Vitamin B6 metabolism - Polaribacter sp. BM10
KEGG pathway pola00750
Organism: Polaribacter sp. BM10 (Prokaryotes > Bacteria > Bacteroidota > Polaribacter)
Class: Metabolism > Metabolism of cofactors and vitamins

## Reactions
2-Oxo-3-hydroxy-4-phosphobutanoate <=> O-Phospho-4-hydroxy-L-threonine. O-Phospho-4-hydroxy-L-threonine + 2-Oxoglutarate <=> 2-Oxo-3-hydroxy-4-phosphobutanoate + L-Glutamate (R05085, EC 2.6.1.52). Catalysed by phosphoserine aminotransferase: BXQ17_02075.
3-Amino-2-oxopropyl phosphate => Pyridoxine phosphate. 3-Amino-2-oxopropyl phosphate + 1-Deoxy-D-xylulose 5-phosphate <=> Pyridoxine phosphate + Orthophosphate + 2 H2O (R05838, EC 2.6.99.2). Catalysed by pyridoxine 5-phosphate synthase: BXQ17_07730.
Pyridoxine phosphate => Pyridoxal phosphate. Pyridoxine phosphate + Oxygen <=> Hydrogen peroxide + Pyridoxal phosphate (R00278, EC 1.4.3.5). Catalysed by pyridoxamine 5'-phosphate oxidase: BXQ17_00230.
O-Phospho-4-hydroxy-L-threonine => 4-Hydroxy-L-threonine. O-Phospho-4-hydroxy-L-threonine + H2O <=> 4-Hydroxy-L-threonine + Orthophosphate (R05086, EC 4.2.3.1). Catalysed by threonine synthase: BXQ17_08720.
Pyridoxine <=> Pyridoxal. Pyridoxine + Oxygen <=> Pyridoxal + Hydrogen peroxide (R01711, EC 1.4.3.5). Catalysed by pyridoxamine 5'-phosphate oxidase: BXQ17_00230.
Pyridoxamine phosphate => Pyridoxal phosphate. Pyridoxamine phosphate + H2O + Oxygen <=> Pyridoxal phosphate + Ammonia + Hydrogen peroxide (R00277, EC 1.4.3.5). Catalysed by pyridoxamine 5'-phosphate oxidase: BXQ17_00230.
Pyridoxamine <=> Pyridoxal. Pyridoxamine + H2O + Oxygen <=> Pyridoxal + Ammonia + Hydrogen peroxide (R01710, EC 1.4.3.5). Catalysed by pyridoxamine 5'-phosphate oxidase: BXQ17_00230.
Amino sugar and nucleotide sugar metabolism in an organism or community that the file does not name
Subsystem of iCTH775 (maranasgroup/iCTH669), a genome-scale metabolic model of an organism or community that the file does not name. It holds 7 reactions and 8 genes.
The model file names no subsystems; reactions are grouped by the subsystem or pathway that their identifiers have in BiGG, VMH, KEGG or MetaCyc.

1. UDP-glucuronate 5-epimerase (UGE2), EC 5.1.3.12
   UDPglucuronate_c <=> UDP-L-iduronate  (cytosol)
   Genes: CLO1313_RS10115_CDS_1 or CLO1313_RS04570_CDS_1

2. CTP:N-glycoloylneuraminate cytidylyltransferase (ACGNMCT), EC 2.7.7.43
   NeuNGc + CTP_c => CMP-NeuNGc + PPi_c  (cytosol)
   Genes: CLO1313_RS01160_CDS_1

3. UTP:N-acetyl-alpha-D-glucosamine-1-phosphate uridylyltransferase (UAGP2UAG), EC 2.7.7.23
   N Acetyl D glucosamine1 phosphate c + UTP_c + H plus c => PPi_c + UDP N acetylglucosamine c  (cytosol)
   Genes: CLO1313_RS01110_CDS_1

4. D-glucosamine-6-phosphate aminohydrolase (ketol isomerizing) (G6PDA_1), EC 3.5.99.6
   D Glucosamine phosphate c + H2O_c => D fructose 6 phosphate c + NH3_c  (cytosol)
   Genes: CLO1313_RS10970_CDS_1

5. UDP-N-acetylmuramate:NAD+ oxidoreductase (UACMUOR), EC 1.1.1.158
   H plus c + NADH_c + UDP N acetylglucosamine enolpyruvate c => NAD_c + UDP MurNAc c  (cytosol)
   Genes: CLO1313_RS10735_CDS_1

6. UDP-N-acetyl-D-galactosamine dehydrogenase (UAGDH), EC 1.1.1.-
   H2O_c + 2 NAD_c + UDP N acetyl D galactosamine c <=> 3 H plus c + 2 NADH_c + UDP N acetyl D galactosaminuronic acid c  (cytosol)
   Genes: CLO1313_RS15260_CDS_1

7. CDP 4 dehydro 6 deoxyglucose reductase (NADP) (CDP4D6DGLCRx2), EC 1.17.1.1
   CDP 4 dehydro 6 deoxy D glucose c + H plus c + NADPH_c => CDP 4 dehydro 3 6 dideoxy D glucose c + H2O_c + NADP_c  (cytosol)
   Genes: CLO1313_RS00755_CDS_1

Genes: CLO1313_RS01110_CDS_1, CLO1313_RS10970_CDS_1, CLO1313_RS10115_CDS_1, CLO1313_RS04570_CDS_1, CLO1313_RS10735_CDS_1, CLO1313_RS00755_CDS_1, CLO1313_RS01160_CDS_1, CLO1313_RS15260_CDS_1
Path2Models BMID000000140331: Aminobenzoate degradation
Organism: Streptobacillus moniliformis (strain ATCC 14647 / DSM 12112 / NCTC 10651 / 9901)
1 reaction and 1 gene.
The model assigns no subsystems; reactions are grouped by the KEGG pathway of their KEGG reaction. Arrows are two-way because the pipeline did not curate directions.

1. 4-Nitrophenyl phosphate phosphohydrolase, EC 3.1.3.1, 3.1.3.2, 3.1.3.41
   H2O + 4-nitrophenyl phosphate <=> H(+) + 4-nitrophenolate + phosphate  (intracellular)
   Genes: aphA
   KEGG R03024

++++

Please restate the records word for word. Go from the first line to the line with "3-Amino-2-oxopropyl phosphate =>" and include both.

Vitamin B6 metabolism - Polaribacter sp. BM10
KEGG pathway pola00750
Organism: Polaribacter sp. BM10 (Prokaryotes > Bacteria > Bacteroidota > Polaribacter)
Class: Metabolism > Metabolism of cofactors and vitamins

## Reactions
2-Oxo-3-hydroxy-4-phosphobutanoate <=> O-Phospho-4-hydroxy-L-threonine. O-Phospho-4-hydroxy-L-threonine + 2-Oxoglutarate <=> 2-Oxo-3-hydroxy-4-phosphobutanoate + L-Glutamate (R05085, EC 2.6.1.52). Catalysed by phosphoserine aminotransferase: BXQ17_02075.
3-Amino-2-oxopropyl phosphate => Pyridoxine phosphate. 3-Amino-2-oxopropyl phosphate + 1-Deoxy-D-xylulose 5-phosphate <=> Pyridoxine phosphate + Orthophosphate + 2 H2O (R05838, EC 2.6.99.2). Catalysed by pyridoxine 5-phosphate synthase: BXQ17_07730.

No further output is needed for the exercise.